My position has not changed. Lopez Canyon should close on schedule.

First let’s get our facts straight.

Fiction: The Bureau of Sanitation states in its draft Sanitation Operations Strategy Plan that the city pays only $12 a ton to dump trash into Lopez Canyon. It sounds pretty cheap.

Fact: Their numbers are inaccurate. The city spends $14 million a year to dump trash at Lopez Canyon. But that amount only gets it from the gate to the dump. It costs the city an additional $8 million to transport about half the total trash that goes to Lopez Canyon from the transfer site downtown to the gate of Lopez Canyon.
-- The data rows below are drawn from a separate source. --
Source: Rummagene, which extracts columns of genes from supplementary tables. Genes are given as human symbols even where the study used another organism, and not in the table's order.

Genes (1170): SACK1E, ANK3, LGI4, RXFP1, PTPRT, DSCAML1, WDR81, VAV1, COL5A3, NYAP2, SORBS2, MBP, PDE1C, COL8A1, MYO16, PCDHA6, DOK5, ZFHX3, BAGE3, PBX1, MTUS2, PTPRD, TELO2, HS3ST6, SACS, ERVV-2, PCDHA4, CCL26, NLRP5, GNAO1, CACNG2, LRRC17, FSCN1, LHX2, RASL11B, CREBRF, NAV2, DIRAS1, COL17A1, ENTREP2, ACSL5, ROR2, GLIS1, SLC35F3, PCGF3, PIP5K1C, PGBD4, PLXNC1, RIMS2, RANBP9, PTDSS2, DIPK1C, TIMM44, PTGIS, ITIH2, TRPM1, PPP2R5C, ANKRD13D, HBG2, GPRIN3, FAM81B, BRINP1, CHODL, TRPM4, HS3ST4, TBC1D1, KLF3, SPRY2, DACT2, PTPRS, SCARB1, PPARA, BOLA2, CHLSN, FAT4, ATOSA, EMC7, GDNF, KNDC1, ACOX3, PCDHAC1, ANXA13, CDH23, CIMIP7, VIT, CSMD2, ATP10A, ADCY2, DLGAP2, LRRC4B, RESF1, TUBB8, TRIQK, CHRM3, PAX5, RBMS3, DNAJB4, C11orf16, COL4A2, UGT1A4, CPN2, CFAP46, ADGRE3, RGS20, LSM6, HECW1, PCDHA13, TRIM2, WNT3, RRAD, TMEM74, FANCM, MRO, KATNBL1, ANKRD46, RIMBP2, PSG6, TTLL2, CPQ, RCVRN, ARHGAP39, SSC5D, CASS4, KCNJ15, CCSER1, LECT2, NTN1, DLC1, SEPTIN2, NSD2, SPI1, RDH13, VAPA, ZEB2, TIGD2, KLF7, PIK3AP1, MCPH1, ANKRD44, C1QTNF12, CTNNA2, PNOC, VGLL4, FMN2, ZNF354C, HOXC4, EGF, SLC39A13, MTTP, CROCC, KLHL35, MGME1, UGT1A3, EXOC4, PLPP4, FFAR2, SLC26A11, TMEM132D, ANKRD53, TENM2, GP6, TRMT11, GRK7, RSPH6A, MYOT, WRNIP1, ERICH1, KCNB2, FAM13A, ADAMTS16, MRGBP, KCNK15, SMG1, CORO2B, RSAD1, TCF7L1, FAM120B, MYH4, NFIA, LRRC4C, TNFSF9, PRKN, AKR1C3, CLPTM1, BCAS3, AHRR, ANKS1B, COL13A1, VEGFC, DUSP5, CLIC6, PHLPP2, CRB1, GALNT7, PRMT8, RNF32, PCDH9, GFI1B, TSHZ2, NUB1, ZNF302, ARHGEF7, FCRL2, WDR20, GCNA, ADGRL2, NANOS2, FADD, RUNX1T1, ZNF317, LOXHD1, KLK12, BET1, SMURF2, SLC1A7, ADGRA1, GRM8, NTRK2, DRGX, CNTNAP2, PLCXD2, CHD7, PLA2G5, DAAM2, AFDN, CEP112, PNPLA6, INTS6, ARL5C, SPATC1L, RRP1, C1QL4, SLCO6A1, OSGIN2, DGKZ, CIITA, GNGT1, ANK2, TGFBRAP1, NINJ2, PLAT, YBEY, NXN, SERPINI1, KCNAB3, MMAA, C13orf42, C8orf76, LRRTM4, SHLD1, CSGALNACT1, PRAG1, SPARCL1, PTCH1, GLB1L2, PRKDC, LMF1, UGT1A9, KLK4, CDH4, PRDM2, SCAP, TLR5, CST7, RBFOX1, FLT3LG, BTBD2, UBE2QL1, CD82, WDR64, RMND5A, IRF2BP2, GPC1, EBF1, DEFB119, NTRK1, NLRP8, PSG5, ZNF250, TRIM4, PIPOX, HHATL, NPAS3, DMRT3, SCHIP1, MAD1L1, CNTNAP5, KCNN1, TPO, RCAN2, HPN, SLC20A2, ATP8A2, MYL12B, MYT1L, HS3ST3A1, MFAP3L, ANKRD34B, DUSP22, GRIN2A, NRP2, PRKAG2, COMMD5, ADAP1, IL20RA, ACACB, MARVELD3, KATNAL2, SPON2, ZNF337, PTPRN2, LUC7L, CSMD1, OSR2, ARHGAP15, TRIO, CCDC25, ATF4, PRRX2, METAP1D, CASP8, ARHGEF18, ADAMTS9, PTGIR, ARHGEF28, TNFAIP3, SNX29, RAB20, SNX8, SLC6A1, ZNF77, POTEI, UGT1A7, CELF2, UGT1A10, AGAP1, ASPNAT, PCDHA1, WDR25, TMEM161B, CLEC3A, ASB5, DAGLB, DSCAM, KLC1, DUSP10, RCAN3, SEMA3A, PMEPA1, NLRP10, SPATA31H1, GAB1, BAGE, PCSK5, IL22, NALF1, CAND1, PAX6, NEDD4, NBPF9, C3orf52, CUBN, TRAPPC9, PRKAR1B, OPCML, LRRC27, ACVR2A, PSG7, ANGPT2, RORB, SPHKAP, CYFIP1, SNRPN, ATP9B, MEF2C, BACH1, FBXL13, B9D1, KLK11, POLR3G, RPS29, TAF3, CNBD1, HNRNPA1, TAX1BP1, KIF26B, NFE2L1, LARGE1, QPRT, DCHS2, MYO1B, SNX5, AKR1B15, ZNF516, PRLHR, ZDHHC2, KLHL9, ST18, SERPINA6, CPA4, FAM184A, GATB, SH3BP4, KIF5C, ZNF512, STOX2, PCDHA10, SATB2, SIAH1, RRAS2, SLC3A1, ATP12A, PSG1, KLF6, KCNN3, SPOCK1, KCNAB2, HSPA12A, BCL2L1, MSX2, C6orf118, INPP5D, IL2RB, DTX1, SLC22A10, CLDN10, SGSM2, GNMT, OTUD3, DST, SRRM2, PTGER1, PLD1, SCARA5, ITPR3, OLFM1, ZFAND3, KCNQ1, MRM3, MGAT5B, F11, ID3, ATP11A, PCDHA12, RPH3AL, ANAPC16, FERMT1, ADARB1, SMOC2, ESPNL, BAG5, HSPB8, PDE9A, TMEM150B, TAF15, BRINP2, PPM1H, CABP1, BATF, SRSF5, CCDC85A, UVSSA, OR52J3, IFITM10, CD276, EPPK1, A2ML1, LMOD2, TRIML2, ETS1, PPP1R9A, PROSER2, CFAP100, NFATC1, TMEM63B, HIVEP1, PARD3, MLLT1, DAB1, ARSB, PDLIM3, GALNT13, TMEM18, KAZN, BACE2, MTMR9, PIK3R5, TBC1D22A, FMN1, GNA15, PXDN, PRSS38, SYNDIG1, NKX6-3, ROBO2, SNTG2, SP100, USH2A, UGT1A1, KIAA1217, CCDC170, OR4K14, ROBO1, TARP, SV2B, THBS1, WDR27, RGPD1, MBLAC2, HLX, FCHO2, MAGI2, RBP3, SALL3, GJB7, ZNF205, ALDH4A1, CAP2, OR5M8, GTPBP10, KRTAP8-1, RHBDF1, POTEG, GABBR2, GRK4, P2RX5, C1QTNF1, ANKRD11, STAMBPL1, TAS2R19, PPP2R2D, CA5A, MBD3L1, IL17D, SPAG17, PATJ, FAM20B, PKNOX2, CNTROB, LRRN1, NAV3, AJAP1, CUX2, CTBP1, KIF13A, NALCN, PDGFRA, ZNF827, FGF14, PLA2G4D, CIMIP1, NFIX, GATA3, CEACAM18, NCOR2, MAPK8IP3, PNPLA1, SVIL, SCAF4, TENM3, BCL11B, MYOM3, CLU, NLRP7, ZBTB46, EEIG2, CBLIF, CIMIP4, OGFOD3, ZNF589, HNMT, DTNA, ELSPBP1, CYP2C19, MTA3, ZNF581, PLEKHN1, DTNBP1, NEDD4L, IGSF21, TBC1D16, ZNF596, MUC4, NBAS, ENO1, NANOS3, TEX19, ENOSF1, IPCEF1, ATP5PF, REST, UNC79, ZNF132, CAMK1G, MUC16, GRAMD1B, CNTN6, CSNK1E, PLEKHG4B, CWH43, STK39, OR8U8, DNAI2, SERPINE2, ARSG, PCP4, XKR5, ZNF229, LMO4, LSM12, ASIC2, AOPEP, CNTN4, IL1R2, AXIN1, TFF1, ZNF282, MTCL1, ALK, CNIH1, SV2C, KCNH8, ARPP21, CRTAM, CECR2, MXD1, TRIM9, CCDC7, TRIB2, TAGAP, COL6A2, WSCD1, PTN, S1PR3, ODAPH, STX2, COA6, SLC2A7, SMYD1, KRT6A, PDCD10, HOXC6, NEMF, PCDHA2, CHL1, MCM3AP, FBXW7, SSH3, MYOF, ARFGEF3, AOC1, SLC44A3, MAML3, IGF1R, FIGN, NR3C2, GABRG3, PCCA, VPS13B, CFAP65, GALNTL6, NECTIN1, INPP5A, RBFOX3, PRDM16, KIF1B, CTDSP2, PITPNC1, PCED1B, TUBB4A, UGT1A6, ARRB1, CNDP1, TSEN2, ZHX1-C8orf76, LDHB, NAALADL2, FOXP1, U2AF2, RTL1, HTR5A, PCDHAC2, NID2, CA10, LUZP2, GNG7, ARID1B, RPTOR, PWWP3A, TRAPPC1, RARA, GRM7, LRMDA, TRAPPC12, MCM10, ASRGL1, ZNF124, RALB, NEDD9, PACS1, EGFR, PRMT2, PCDHA8, TNRC6C, ABCA13, PIEZO1, ZNF667, FAAP20, MRGPRG, NDRG4, ATP8A1, HDAC4, PCBP3, FBXL22, DIP2C, HPS1, SETD5, BCAS1, PAX3, GNG4, IQCJ-SCHIP1, SCN10A, ATP2C2, TPPP, SHC4, CCR6, GLOD4, IRX4, DOCK4, RNF144A, MDM2, MARK4, GOLGA3, FBXO3, CLK1, ADGRE1, SCOC, PCDHA11, NTM, ADGRD1, ARMC3, ATG14, ZBTB21, CDH16, DRD3, SRGAP3, ARHGAP32, GET4, HEXD, C1orf159, RAB12, TAL1, MOB2, XKR7, SAXO4, ANXA8, JPT2, ATXN2L, ZNF438, RBM15B, SYNJ2, CRACR2A, SEPTIN9, CPED1, KRT33B, ASAP1, SCN1A, TUBB2A, PACRG, NSG2, AGPAT3, DNTT, SLC16A6, NTRK3, GAS6, LGALS13, CIROZ, FBXL16, PRKAR1A, CALN1, UBASH3A, UGT2B7, KRTAP9-9, GABPA, PI16, FAM171A1, MS4A15, GLT1D1, CHRNA2, PCDHA7, POM121C, UNC13C, SHISA7, KRTAP19-1, LRCOL1, OR51B5, PLEC, PRB4, MBNL2, PCDHA9, ELANE, PPARGC1A, ELFN1, ABO, FAM181A, C1orf198, RGPD8, USP12, ZFAT, NRSN1, MBD3, AGPAT5, MROH5, CFAP61, COLEC11, IRGC, DTNB, CNGB3, POU6F2, PCMTD2, FRMD4A, PCLO, LTBP1, UNC5C, CCDC3, GRIA2, PLA2G1B, CPLX1, ZNF862, P2RX7, CLDN18, IGF2BP3, PCDHA5, IGSF11, BHLHA15, MPPED1, POTEH, FIGNL2, KDM2A, GPR139, FHIP2A, LRRK1, ADGRA3, ITGA8, ZNF536, C1R, TMPRSS9, SLC8A3, CNTN5, MRAP, DCLRE1C, CACNA2D4, C3, TPST2, CELSR1, TMEM132B, DENND2B, SLC22A23, XIRP2, SEMA5A, RAB11FIP3, PSG8, NBPF20, DUSP4, EMP2, COA8, CDH20, LSP1, USP44, GSTA3, CASZ1, RREB1, SLC13A3, TADA2B, SORBS3, VAT1L, SAMD11, PLEKHB2, CATSPER4, MYOM2, FLT4, UGT1A8, GPC6, ZNF248, CD247, UGT1A5, MBNL1, CAPZB, TFAP2B, MYO1D, PIGG, SLCO5A1, PRDM11, DNAH17, DCC, SPON1, SLC22A2, TRIM3, TSC22D1, LRFN2, RASA3, C1RL, RNGTT, ADARB2, HDLBP, COL11A1, ETS2, LRRC43, PTPRE, IGF1, SGCD, C2CD4C, AGBL4, RORA, GMDS, CCDC80, AGMO, ZC3HAV1, TRIM58, CALB1, LRTM2, TAS1R2, BDKRB2, ACKR3, CDKN2AIP, ARHGEF10, CYP4F11, RPS6KA2, CBX5, FBXL7, OVCH1, TECTA, NRAP, C8orf34, CFAP90, ARHGAP24, STARD13, EIPR1, RAP2A, IL12RB1, GRID1, PSG11, LRP1, ITPRIP, ANKRD33B, FRK, SORCS2, DGKB, CHRNA3, LDLRAD4, NBPF10, PI4K2B, OR51S1, NMNAT3, CNKSR3, NRXN3, DCLK2, NIN, KMT2E, DLD, BAIAP2L1, RYR2, PRR11, NRXN1, COL4A4, GPR158, SUMO3, CADPS, LMTK2, VSTM2A, B4GALNT3, ZNF831, A4GALT, SMAP2, CHST11, PTPN12, FSTL4, SLC2A9, SBK2, CTDP1, TEKT3, G6PC3, IFI6, VCL, PRUNE2, ENPP6, PDIA6, WNK4, XKR6, YPEL1, BANP, ATP2B2, FTCD, MYO3B, RPL26, ANKRD10, PFKP, SKI, CAMTA1, ARSJ, FRMD3, NAT1, PPP1R3B, EPHA6, KCNIP1, SYNE1, DPP10, SUMF1, ZNF423, ZNF664-RFLNA, UTP25, RETREG1, SH2D4A, CCDC40, KCNA10, ERCC1, CRBN, GPRC5B, TSPEAR, CARD11, TEK, CRAMP1, SLC25A4, XYLT1, NEBL, BBS9, C7orf57, LDHD, COL9A1, GPM6A, UST, TP53AIP1, BASP1, BBS5, SYK, KLHL41, OTULINL, SMAD9, KIF25, FOXG1, CPT1A, EFNB2, NOX3, TGM7, CPT1C, DLGAP1, EBF3, SLCO3A1, SPMIP3, SHC2, KRT31, SGCZ, KCNQ3, FBXL17, AHCYL2, NGEF, JARID2, MGAT1, PDPK1, COL6A3, PDE4DIP, KCNIP4, B3GNT7, LRP1B, CHN2, WT1, TBCD, MCTP1, MTIF3, HOXC10, SPACA4, SERPINB13, CCDC60, GATA4, PDLIM4, IPO8, SLIT1, PTPN14, DNER, FRMD4B, RFLNB, TENT5B, KIAA0930, NTNG2, SERTAD2, DNAH5, SMAD7, METTL27, EHF, NPTX2, GADL1, SSPN, CRYBA2, FHIT, BCL11A, PSG3, PIEZO2, TNS3, ZSCAN21, LACTB, ATXN7L1, ZBTB38, FAM53A, FBLN1, CDH13, ZNF787, ADGRF5, SUCLG2, RASD2, WFIKKN2, JPH3, SOX5, MSI2, HGF, NCAPD3, CEL, PCDHA3, MT1B, PXDNL, GRID2, WDR37, FER1L5, HBE1, TPM1, SCARA3, TPD52L1, TRPM3, SGSH, ZNF611, SCLY, TRMT10A, SERP2, HOXC5, ZNF579, FAM149A, ATG5, CLRN2, USP2, PGBD5, GREB1, ST8SIA2, PCOLCE2, STC2, ESCO2, TNR, ADAM19, NRXN2, EHMT1, KRTAP22-1, ANKRD30BL, SEPSECS, SLCO2B1, SYBU, MED26, DLG2, IQCF1, SDK1, ST3GAL3, SMYD3, GSDMD, KRTAP6-2, EYS, PGLYRP1, FBLN7, ZFP62, MC5R, FOSB, SERPINB9, NPFFR2, GIPC1
Column: pnas.2534171123.sd04.xlsx-Feuil1-Unnamed_14

Genes (101): GAREM2, ZNF579, JPT2, AK3, DUSP4, IFFO2, SORBS2, GP6, KCNK9, DAP, ERBB4, SOX1, CHRM3, OR4M1, PNPLA6, CPT1A, SMIM20, NBAS, TARS1, CLEC3A, PPP2R5C, MUC4, EDDM3A, GPM6A, ADGRE3, CAMTA1, SLC6A1, BRINP1, DSCAML1, DACT2, EPC1, COLEC11, CSF2RB, NLRP7, RBFOX3, FSCN1, PLAC8, SPATA18, NTRK3, EGFLAM, RGPD8, GLRX3, KCNAB3, OLFM1, CUX2, MBP, LHX2, UBE2D2, MGAT5B, PAX5, PLET1, BMS1, TUBB8, FRMD1, NEURL1B, SMYD3, FGFR2, SERPINB9, ALKAL2, MTCL1, OR1D5, RAP2A, ADCY2, GALNT13, SMYD4, NLRP6, ADAMTS16, OTUD3, SEPTIN9, ADI1, SMAP2, TMEM132D, TGOLN2, TNFRSF11B, MTIF3, JAG1, SPACA4, ARSB, SALL3, RSPO2, KLHL41, GATA3, IPO8, AHRR, B3GNT7, ZNF557, SYT6, CYP4F11, TMEM18, GNG7, PI16, DYNC1LI1, RRAS2, ALX4, FLT4, IRS2, ASCL3, NPTX2, ANAPC5, LACTB, SMOC2
Column: pnas.2534171123.sd12.xlsx-Feuil1-Unnamed_24

Genes (137): LSM12, A2ML1, ATXN7L1, PLXNC1, ATOSA, ELANE, PRKAR1A, PGLYRP1, MFAP3L, SEPTIN9, SVIL, MYO16, VGLL4, SORBS2, GRAMD1B, OVCH1, TEX19, SATB2, ZNF132, SPRY2, MBNL1, PDE9A, S1PR3, MS4A15, LSP1, C6orf118, FAM181A, BRINP2, ZNF611, PFKP, CABP1, GAS6, SPATC1L, UGT1A1, IGF1, OR5M8, PCLO, FBXO3, PTPN14, EGFR, ZNF579, GFI1B, NEDD4L, RBM15B, SSH3, FBXL22, MRAP, SAMD11, NAV2, SLC22A2, RCVRN, ADGRD1, DAGLB, PDGFRA, ATP2C2, SERPINE2, NRXN3, PDE4DIP, DGKZ, LRRC17, NKX6-3, LDHD, SRGAP3, SLC39A13, DNAJB4, ZNF205, PIPOX, TEK, POM121C, SGSM2, CPN2, KDM2A, BDKRB2, DENND2B, ARPP21, FLT3LG, WNK4, KCNJ15, WFIKKN2, LRCOL1, TP53AIP1, SPON2, RBFOX1, CCSER1, PNPLA1, NSG2, HHATL, PLEKHN1, COLEC11, SERPINA6, PI16, BAGE, POTEH, TSPEAR, RGPD8, RUNX1T1, BCAS1, JPT2, BAGE3, CALN1, ZNF512, CHL1, POTEG, LDLRAD4, ANK3, KRTAP9-9, ANK2, RCAN2, ARSJ, KCNAB2, FER1L5, CSMD1, IFI6, LRRK1, FFAR2, ACKR3, CHN2, SYNJ2, VAV1, MMAA, ACSL5, ITPRIP, NDRG4, ADGRF5, CLDN18, METTL27, CNTN4, NTM, WSCD1, CLU, ERVV-2, SLC26A11, PRSS38, REST, SMAD9, STOX2, FRK
Column: pnas.2534171123.sd14.xlsx-Feuil1-Unnamed_14

Paper: PMC13684213
Gene lists read by software from the paper's tables and supplementary files (Rummagene). Names were converted to human gene symbols, whatever the organism studied; row order is not kept.

Genes (12): NR3C1, PALLD, EGFL6, FOS, MIF, TNMD, CTSB, SAA2, CHI3L1, C1S, ALCAM, CITED2
Column: ijms-14-17238.nxml--Gene_symbol
Caption: CTSB, C1S, YKL-40, MIF and SAA2 was verified by Real Time-Polymerase Chain Reaction (RT-PCR, **Table 2**)  Differentially expressed genes in subcutaneous abdominal adipose tissue (SCAAT) of obese vs. lean subjects with similar dietary and lifestyle habitsSDALCAMCTSBC1SYKL-40EGFL6MIFPALLDSAA2TNMDCITED2FOSNR3C1

Paper: PMC3794726
Paper: PMC12276197 (part 2 of 2)
Gene lists read by software from the paper's tables and supplementary files (Rummagene). Names were converted to human gene symbols, whatever the organism studied; row order is not kept.

Column: 18_2025_5784_MOESM1_ESM.xlsx-Sup_Table_7-Unnamed_2; 18_2025_5784_MOESM1_ESM.xlsx-Sup_Table_7-Unnamed_11
Genes (6): APOA1, APOB, BLK, MMP12, MMP3, SERPINH1

Column: 18_2025_5784_MOESM1_ESM.xlsx-Sup_Table_7-Unnamed_53
Genes (123): A2ML1, ACE2, ACSL5, AGT, AGXT, ALAS2, APOA1, APOB, APOC2, AQP10, AQP5, AQP6, AZGP1, BGLAP, BLK, BPIFC, C3, C9, CD74, CEL, CELA1, CELA2A, CELA2B, CES1, CES2, CES4A, CES5A, CETP, CFB, CHIT1, COL10A1, CPA1, CPA2, CPB1, CRYBB2, CTRL, CTSL, CTSV, CYP3A4, CYP3A43, CYP3A5, CYP3A7, DGAT2, DIABLO, ENTPD5, F13B, FABP1, FABP2, FETUB, FGB, FGG, FOS, G6PC1, GAMT, GC, GRAP2, GSTA1, GSTA2, GSTA3, GSTA4, GSTA5, GSTM1, GSTM2, GSTM5, HBB, HBD, HBE1, HBG1, HBG2, HLA-DQA1, HLA-DQA2, HP1BP3, HRG, ITIH2, KRT19, LGALS2, LGALS4, LTF, MFAP4, MIOX, MMP10, MMP12, MMP26, MMP27, MMP3, MR1, MUC5B, NCR3, OPN1LW, OPN1MW, OPN1MW2, OPN1MW3, ORM1, ORM2, PDIA2, PLA2G12B, PLAC8, PLG, PRSS1, PRSS2, PRSS3, PVR, PZP, RBP1, SERPINA4, SERPINC1, SERPINH1, SLC15A1, SMAGP, SYCN, TFRC, TGM1, THAP6, TIGIT, TM4SF4, TNNI2, TPSAB1, TPSB2, TPSD1, TPSG1, TTR, UCP1, ZAN

Column: 18_2025_5784_MOESM1_ESM.xlsx-Sup_Table_8-Unnamed_7; 18_2025_5784_MOESM1_ESM.xlsx-Sup_Table_8-Unnamed_10
Genes (14): APOB, BLK, CETP, FGB, GC, HLA-DQA2, HRG, MMP3, NCR3, PLG, PVR, PZP, SERPINH1, TTR

Column: 18_2025_5784_MOESM1_ESM.xlsx-Sup_Table_10-Supplementary_Table_10_ERK_targets_from_Unal_et_al_2017_mapped_to_human_orthologous_genes_from_KD_and_SC_hypernetworks
Genes (117): A2ML1, ACE2, ACSL5, AGT, AGXT, ALAS2, APOA1, APOB, APOC2, AQP10, AQP5, AQP6, AZGP1, BGLAP, BLK, BPIFC, C3, C9, CD74, CEL, CELA1, CELA2A, CELA2B, CES1, CES2, CES4A, CES5A, CETP, CFB, CHIT1, COL10A1, CPA1, CPA2, CPB1, CRYBB2, CTRL, CTSL, CTSV, CYP3A4, CYP3A43, CYP3A5, CYP3A7, DGAT2, DIABLO, F13B, FABP1, FABP2, FETUB, FGB, FGG, FOS, G6PC1, GAMT, GC, GSTA1, GSTA2, GSTA3, GSTA4, GSTA5, GSTM1, GSTM2, GSTM5, HBB, HBD, HBE1, HBG1, HBG2, HLA-DQA1, HLA-DQA2, HP1BP3, HRG, ITIH2, KRT19, LGALS2, LGALS4, LTF, MFAP4, MIOX, MMP10, MMP12, MMP26, MMP27, MMP3, MR1, MUC5B, OPN1LW, OPN1MW, OPN1MW2, OPN1MW3, ORM1, ORM2, PDIA2, PLA2G12B, PLAC8, PLG, PRSS1, PRSS2, PRSS3, PZP, RBP1, SERPINA4, SERPINC1, SERPINH1, SLC15A1, SYCN, TFRC, TGM1, THAP6, TM4SF4, TNNI2, TPSAB1, TPSB2, TPSD1, TPSG1, TTR, UCP1, ZAN

Column: 18_2025_5784_MOESM1_ESM.xlsx-Sup_Table_10-Unnamed_1
Genes (35): APOA1, APOB, BGLAP, BLK, CD74, COL10A1, CRYBB2, ENTPD5, FABP1, FETUB, GRAP2, HBB, HBD, HBE1, HBG1, HBG2, HRG, KRT19, MMP10, MMP12, MMP26, MMP27, MMP3, NCR3, PVR, SERPINA4, SERPINH1, SMAGP, TGM1, TIGIT, TNNI2, TPSAB1, TPSB2, TPSD1, TPSG1

Column: 18_2025_5784_MOESM1_ESM.xlsx-Sup_Table_10-Unnamed_2
Genes (29): APOA1, APOB, BGLAP, BLK, CD74, COL10A1, CRYBB2, FABP1, FETUB, HBB, HBD, HBE1, HBG1, HBG2, HRG, KRT19, MMP10, MMP12, MMP26, MMP27, MMP3, SERPINA4, SERPINH1, TGM1, TNNI2, TPSAB1, TPSB2, TPSD1, TPSG1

Since the city dumps 1 million tons, simple math says we pay a minimum of $22 a ton, not $12. I stress minimum because the cost it takes to transport the other half of our trash to the dump is unknown. The bureau is now having to redo that part of its report because its numbers were inaccurate.

As we recycle more in the next few years as mandated by the state, trash will be reduced and the cost to the city will increase.

Fiction: In the same draft report, the bureau compares the “$12 a ton to dump into Lopez Canyon” to $51 a ton that it estimates it would cost to haul by rail.

Fact: The $51 figure is wrong. After the earthquake, a company made a proposal to the city to haul debris by rail to remote sites for $38 a ton.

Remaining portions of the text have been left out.